:: Task statement ::
The lines below starting at the line containing "Column: pone.0147336.s001.docx-0-Gene" and ending at the line containing "Genes (7): GAPDH, THRB, E2F1, THRA, ACTB, DIO1, HPRT1" are to be repeated exactly, with both ends kept and nothing else added.

:: Data to process ::
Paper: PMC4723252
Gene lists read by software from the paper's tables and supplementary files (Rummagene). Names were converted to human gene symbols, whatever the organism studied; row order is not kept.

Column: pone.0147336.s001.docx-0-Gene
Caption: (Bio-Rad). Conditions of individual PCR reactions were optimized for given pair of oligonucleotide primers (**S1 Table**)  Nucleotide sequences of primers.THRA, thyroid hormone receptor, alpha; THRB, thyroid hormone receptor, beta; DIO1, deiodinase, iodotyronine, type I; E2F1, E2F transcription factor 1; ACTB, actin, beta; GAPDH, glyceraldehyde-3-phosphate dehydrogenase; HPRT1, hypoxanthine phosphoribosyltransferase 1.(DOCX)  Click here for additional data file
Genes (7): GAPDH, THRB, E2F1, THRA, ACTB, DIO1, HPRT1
==
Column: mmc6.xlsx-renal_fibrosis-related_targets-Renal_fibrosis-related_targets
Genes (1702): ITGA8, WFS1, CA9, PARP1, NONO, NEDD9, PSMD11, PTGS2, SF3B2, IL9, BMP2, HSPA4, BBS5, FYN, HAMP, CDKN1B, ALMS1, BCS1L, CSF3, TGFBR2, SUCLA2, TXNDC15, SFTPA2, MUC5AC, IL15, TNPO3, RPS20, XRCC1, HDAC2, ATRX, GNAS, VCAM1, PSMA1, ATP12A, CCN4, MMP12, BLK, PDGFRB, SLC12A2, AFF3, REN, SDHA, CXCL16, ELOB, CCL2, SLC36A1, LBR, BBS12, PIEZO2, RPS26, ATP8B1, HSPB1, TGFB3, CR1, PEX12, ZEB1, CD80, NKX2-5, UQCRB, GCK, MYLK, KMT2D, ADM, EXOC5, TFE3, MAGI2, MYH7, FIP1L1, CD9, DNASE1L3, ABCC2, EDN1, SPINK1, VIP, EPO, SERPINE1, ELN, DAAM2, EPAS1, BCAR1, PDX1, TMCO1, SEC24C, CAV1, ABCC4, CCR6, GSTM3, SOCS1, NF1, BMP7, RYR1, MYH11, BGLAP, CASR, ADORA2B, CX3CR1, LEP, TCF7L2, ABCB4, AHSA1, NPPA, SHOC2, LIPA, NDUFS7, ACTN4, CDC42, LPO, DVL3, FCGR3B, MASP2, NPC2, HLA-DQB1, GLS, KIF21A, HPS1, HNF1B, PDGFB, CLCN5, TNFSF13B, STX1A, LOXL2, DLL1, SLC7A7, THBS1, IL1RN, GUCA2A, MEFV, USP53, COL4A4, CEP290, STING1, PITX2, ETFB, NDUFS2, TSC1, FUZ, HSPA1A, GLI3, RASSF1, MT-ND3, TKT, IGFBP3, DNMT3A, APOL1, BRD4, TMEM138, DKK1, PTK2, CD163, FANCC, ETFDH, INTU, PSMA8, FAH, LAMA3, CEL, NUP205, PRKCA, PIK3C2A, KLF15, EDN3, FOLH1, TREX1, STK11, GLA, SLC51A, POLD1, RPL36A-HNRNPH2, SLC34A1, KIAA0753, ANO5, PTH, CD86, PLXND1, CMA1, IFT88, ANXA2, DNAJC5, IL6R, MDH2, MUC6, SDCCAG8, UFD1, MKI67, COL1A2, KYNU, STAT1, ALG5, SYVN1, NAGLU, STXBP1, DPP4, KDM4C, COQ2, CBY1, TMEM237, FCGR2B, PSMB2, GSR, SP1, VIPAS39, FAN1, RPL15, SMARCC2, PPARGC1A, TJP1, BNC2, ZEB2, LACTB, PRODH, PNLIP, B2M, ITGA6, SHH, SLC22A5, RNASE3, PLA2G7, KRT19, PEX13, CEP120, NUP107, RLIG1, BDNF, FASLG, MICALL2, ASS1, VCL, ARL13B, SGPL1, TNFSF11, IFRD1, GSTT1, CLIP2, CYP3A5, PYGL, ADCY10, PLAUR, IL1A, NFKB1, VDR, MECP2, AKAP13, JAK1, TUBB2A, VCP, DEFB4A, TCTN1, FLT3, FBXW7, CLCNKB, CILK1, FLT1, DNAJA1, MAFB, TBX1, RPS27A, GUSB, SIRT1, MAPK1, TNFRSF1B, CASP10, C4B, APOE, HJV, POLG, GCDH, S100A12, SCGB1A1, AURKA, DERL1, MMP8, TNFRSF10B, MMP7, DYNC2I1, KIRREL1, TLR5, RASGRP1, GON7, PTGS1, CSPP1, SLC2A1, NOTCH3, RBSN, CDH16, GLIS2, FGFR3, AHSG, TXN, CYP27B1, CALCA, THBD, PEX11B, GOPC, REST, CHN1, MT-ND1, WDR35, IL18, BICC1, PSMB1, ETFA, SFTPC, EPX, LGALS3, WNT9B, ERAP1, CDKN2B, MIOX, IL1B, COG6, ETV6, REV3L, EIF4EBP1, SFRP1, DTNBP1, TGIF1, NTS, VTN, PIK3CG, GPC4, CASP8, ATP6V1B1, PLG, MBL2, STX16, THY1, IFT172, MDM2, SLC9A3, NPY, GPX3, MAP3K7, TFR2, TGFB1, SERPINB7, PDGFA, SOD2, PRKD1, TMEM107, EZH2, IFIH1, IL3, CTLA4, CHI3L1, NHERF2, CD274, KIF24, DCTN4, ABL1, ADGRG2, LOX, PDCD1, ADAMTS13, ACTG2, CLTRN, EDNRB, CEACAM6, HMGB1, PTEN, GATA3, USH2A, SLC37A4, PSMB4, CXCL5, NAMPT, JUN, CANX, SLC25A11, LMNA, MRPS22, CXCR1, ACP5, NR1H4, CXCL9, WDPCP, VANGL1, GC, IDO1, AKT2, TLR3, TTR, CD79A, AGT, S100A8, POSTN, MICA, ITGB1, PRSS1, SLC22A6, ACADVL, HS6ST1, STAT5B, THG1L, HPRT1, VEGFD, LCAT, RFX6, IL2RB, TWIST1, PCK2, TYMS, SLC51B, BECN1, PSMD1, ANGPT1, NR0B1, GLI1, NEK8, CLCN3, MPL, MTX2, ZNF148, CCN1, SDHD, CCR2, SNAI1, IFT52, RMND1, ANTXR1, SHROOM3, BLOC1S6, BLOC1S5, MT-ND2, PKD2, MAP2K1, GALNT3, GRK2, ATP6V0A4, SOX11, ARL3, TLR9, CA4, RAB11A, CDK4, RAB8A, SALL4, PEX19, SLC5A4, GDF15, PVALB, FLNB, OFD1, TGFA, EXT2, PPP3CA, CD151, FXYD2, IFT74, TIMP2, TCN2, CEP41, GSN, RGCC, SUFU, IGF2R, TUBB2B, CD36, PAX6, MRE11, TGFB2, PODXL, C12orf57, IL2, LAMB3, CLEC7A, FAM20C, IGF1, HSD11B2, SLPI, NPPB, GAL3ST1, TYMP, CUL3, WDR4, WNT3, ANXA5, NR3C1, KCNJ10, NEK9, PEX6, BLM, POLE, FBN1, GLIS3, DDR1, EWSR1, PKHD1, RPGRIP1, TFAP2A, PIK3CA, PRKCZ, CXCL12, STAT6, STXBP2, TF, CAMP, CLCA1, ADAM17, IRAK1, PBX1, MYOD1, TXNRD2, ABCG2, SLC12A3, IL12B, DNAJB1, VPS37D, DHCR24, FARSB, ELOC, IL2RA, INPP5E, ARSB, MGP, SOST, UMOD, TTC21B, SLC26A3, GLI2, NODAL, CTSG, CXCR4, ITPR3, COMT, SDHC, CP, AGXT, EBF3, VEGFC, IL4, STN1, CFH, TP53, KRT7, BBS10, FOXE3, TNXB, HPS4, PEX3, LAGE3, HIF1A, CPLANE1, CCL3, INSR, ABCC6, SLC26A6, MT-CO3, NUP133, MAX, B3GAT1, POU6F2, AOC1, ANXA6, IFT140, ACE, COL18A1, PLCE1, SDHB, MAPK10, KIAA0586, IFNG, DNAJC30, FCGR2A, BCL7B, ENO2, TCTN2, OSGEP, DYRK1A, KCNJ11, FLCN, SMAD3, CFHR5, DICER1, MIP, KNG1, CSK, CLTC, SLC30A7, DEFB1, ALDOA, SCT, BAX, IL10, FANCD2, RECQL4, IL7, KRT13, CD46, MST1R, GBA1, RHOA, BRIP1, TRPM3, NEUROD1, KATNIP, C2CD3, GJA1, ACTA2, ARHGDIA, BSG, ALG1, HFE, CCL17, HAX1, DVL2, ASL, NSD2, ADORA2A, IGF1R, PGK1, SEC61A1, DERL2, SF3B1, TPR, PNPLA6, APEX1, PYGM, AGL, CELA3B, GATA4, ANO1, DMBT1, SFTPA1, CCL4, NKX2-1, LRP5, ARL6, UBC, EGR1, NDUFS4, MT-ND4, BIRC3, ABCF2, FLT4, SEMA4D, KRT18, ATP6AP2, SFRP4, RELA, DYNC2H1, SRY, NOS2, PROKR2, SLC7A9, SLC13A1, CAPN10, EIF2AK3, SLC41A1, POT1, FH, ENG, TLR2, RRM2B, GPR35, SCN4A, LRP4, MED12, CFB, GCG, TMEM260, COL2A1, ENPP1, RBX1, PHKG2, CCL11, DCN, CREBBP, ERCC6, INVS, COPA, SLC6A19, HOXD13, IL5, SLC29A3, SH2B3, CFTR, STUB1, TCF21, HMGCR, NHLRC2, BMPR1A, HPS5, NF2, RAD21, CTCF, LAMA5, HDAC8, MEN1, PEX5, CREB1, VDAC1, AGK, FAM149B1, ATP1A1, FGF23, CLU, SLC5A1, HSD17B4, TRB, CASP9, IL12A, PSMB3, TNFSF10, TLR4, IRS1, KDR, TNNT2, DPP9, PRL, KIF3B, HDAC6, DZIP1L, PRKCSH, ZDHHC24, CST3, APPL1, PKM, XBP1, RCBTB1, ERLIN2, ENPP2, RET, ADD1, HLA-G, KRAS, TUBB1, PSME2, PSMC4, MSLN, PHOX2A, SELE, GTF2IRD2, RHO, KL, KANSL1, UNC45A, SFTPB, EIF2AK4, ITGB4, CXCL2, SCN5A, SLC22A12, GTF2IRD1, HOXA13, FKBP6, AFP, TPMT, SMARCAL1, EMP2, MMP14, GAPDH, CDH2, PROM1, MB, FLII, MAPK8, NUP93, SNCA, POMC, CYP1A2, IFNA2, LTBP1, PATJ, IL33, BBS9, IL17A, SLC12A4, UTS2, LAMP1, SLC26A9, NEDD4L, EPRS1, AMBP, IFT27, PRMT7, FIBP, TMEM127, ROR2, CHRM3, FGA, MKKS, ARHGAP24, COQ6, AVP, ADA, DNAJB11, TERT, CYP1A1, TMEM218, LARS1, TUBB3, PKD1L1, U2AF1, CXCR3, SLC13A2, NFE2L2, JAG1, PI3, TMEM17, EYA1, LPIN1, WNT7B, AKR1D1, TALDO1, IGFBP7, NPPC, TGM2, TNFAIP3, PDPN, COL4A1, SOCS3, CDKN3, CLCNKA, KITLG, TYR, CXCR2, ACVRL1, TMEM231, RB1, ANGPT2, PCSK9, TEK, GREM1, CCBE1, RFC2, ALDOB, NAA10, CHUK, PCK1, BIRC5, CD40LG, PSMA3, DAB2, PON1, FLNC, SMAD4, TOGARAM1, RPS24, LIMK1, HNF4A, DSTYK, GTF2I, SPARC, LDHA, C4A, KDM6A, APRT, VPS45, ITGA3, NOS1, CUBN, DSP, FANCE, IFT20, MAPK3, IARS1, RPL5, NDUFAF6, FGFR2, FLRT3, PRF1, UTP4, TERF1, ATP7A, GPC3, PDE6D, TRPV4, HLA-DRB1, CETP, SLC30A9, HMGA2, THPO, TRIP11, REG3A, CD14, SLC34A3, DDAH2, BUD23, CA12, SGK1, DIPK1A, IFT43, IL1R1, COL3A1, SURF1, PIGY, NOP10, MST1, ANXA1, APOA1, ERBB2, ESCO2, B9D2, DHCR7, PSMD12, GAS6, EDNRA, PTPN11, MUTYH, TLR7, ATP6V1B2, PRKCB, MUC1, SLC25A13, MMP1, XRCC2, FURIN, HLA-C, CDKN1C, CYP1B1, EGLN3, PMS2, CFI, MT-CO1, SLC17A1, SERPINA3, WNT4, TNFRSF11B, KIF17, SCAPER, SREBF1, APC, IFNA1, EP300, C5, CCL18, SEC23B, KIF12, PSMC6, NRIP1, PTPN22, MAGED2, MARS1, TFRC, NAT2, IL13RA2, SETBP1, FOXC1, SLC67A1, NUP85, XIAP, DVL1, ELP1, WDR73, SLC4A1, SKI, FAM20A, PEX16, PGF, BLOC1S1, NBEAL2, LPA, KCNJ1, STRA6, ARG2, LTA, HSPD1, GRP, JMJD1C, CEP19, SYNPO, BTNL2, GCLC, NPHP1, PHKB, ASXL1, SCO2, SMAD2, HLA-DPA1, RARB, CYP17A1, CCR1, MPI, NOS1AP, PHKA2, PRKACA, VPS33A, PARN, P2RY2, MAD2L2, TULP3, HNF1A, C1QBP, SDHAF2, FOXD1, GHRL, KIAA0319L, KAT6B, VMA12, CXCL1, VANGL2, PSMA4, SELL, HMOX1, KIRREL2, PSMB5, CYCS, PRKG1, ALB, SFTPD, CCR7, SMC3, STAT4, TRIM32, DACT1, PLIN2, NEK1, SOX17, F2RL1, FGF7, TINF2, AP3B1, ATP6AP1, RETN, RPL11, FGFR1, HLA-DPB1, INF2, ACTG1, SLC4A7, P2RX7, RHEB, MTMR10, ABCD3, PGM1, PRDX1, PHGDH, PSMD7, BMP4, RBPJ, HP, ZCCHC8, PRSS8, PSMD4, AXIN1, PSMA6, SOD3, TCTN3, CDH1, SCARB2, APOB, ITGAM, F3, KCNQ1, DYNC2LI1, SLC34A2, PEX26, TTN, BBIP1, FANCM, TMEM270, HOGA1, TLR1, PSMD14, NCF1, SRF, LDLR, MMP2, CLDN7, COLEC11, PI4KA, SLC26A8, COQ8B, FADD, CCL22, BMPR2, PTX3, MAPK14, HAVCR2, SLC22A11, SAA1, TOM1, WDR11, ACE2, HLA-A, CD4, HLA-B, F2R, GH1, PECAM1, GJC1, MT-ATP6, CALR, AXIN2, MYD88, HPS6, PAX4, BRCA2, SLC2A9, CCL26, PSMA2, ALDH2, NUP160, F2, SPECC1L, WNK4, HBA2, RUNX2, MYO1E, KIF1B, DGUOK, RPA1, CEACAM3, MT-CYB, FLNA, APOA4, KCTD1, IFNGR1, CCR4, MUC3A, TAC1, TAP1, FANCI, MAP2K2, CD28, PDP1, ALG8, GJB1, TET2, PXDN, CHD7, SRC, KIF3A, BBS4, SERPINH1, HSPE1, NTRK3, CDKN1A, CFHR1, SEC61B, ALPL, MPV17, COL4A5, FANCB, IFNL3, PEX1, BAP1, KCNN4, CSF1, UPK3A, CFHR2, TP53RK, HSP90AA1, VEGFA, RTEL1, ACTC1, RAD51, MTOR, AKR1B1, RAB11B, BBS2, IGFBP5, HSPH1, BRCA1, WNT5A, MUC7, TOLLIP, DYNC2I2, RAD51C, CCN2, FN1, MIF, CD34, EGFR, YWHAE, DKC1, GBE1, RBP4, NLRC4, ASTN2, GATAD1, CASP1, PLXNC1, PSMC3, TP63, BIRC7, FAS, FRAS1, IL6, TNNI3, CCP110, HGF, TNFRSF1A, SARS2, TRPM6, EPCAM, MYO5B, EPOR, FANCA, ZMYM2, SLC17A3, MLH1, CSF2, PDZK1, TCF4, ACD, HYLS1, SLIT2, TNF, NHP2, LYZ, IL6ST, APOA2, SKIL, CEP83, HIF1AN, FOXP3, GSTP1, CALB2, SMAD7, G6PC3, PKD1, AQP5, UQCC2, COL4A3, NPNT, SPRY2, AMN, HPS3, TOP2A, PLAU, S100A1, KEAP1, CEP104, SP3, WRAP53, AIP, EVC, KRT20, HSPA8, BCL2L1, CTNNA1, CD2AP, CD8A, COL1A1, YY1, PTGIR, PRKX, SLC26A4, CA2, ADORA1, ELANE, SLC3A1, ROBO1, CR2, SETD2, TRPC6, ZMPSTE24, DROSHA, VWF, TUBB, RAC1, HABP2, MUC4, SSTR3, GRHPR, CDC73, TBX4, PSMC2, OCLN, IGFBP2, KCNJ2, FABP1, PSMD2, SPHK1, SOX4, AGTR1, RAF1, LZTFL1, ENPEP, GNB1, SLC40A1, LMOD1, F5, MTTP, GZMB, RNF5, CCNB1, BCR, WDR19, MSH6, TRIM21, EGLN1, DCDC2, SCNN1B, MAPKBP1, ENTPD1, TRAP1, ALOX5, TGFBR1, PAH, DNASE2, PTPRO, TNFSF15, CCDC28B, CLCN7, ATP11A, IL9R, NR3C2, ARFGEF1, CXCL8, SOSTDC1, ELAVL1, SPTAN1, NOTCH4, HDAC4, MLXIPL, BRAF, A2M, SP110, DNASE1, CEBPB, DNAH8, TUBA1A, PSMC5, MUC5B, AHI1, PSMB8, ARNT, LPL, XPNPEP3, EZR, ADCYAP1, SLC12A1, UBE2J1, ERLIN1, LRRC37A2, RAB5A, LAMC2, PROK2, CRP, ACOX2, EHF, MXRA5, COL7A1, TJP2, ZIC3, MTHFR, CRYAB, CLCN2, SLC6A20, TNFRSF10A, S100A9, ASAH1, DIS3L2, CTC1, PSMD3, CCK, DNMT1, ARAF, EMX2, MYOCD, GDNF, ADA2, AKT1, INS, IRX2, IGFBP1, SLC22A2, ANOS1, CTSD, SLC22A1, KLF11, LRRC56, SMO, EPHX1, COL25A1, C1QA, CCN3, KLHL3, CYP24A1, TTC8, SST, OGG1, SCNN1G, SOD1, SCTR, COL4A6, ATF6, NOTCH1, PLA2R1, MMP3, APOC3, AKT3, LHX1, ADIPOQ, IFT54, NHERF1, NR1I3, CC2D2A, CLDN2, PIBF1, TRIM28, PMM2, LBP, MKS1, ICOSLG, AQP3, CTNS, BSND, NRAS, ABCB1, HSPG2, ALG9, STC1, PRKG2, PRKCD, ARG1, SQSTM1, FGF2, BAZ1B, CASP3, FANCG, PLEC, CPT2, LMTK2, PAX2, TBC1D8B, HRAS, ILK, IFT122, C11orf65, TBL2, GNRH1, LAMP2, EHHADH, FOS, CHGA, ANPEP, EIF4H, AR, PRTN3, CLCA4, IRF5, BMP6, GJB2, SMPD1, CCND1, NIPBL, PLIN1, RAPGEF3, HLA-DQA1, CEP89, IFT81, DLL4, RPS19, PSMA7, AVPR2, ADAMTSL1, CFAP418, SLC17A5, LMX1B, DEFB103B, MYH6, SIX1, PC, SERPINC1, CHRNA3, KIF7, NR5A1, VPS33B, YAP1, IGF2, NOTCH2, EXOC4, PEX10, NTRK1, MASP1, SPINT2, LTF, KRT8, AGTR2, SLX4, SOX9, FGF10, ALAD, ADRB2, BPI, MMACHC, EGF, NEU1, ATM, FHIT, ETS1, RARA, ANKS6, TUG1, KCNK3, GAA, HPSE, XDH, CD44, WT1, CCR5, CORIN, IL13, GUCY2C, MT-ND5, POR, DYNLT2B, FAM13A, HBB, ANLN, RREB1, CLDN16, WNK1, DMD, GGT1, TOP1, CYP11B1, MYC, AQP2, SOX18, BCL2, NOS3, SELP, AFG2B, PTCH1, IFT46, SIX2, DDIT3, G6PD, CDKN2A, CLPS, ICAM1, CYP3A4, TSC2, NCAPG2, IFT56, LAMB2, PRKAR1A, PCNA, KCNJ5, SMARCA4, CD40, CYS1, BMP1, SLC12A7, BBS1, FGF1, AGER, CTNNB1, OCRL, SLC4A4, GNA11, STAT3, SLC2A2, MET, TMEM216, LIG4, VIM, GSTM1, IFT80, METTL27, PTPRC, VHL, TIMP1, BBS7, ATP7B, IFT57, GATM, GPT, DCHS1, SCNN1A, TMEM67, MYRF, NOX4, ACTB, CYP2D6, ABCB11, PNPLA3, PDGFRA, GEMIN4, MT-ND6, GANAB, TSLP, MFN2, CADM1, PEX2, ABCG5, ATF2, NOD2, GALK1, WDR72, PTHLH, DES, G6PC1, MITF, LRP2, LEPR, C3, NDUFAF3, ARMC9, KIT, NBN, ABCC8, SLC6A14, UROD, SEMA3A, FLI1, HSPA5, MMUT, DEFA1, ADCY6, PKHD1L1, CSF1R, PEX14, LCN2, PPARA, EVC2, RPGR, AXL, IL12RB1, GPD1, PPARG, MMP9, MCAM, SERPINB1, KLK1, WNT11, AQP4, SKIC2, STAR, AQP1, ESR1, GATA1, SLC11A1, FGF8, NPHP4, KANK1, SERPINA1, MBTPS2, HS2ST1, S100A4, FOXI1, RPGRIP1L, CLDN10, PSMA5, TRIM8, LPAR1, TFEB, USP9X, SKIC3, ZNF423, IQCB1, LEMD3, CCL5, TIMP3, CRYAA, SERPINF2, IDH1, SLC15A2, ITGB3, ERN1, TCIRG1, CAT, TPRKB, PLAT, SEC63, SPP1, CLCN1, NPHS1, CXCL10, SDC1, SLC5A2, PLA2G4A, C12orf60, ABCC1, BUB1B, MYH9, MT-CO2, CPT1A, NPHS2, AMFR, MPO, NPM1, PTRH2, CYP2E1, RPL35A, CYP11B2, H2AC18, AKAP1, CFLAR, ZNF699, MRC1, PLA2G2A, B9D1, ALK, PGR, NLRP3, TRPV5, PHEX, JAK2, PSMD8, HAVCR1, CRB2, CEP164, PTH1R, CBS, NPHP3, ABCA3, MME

:: Written solution ::
Column: pone.0147336.s001.docx-0-Gene
Caption: (Bio-Rad). Conditions of individual PCR reactions were optimized for given pair of oligonucleotide primers (**S1 Table**)  Nucleotide sequences of primers.THRA, thyroid hormone receptor, alpha; THRB, thyroid hormone receptor, beta; DIO1, deiodinase, iodotyronine, type I; E2F1, E2F transcription factor 1; ACTB, actin, beta; GAPDH, glyceraldehyde-3-phosphate dehydrogenase; HPRT1, hypoxanthine phosphoribosyltransferase 1.(DOCX)  Click here for additional data file
Genes (7): GAPDH, THRB, E2F1, THRA, ACTB, DIO1, HPRT1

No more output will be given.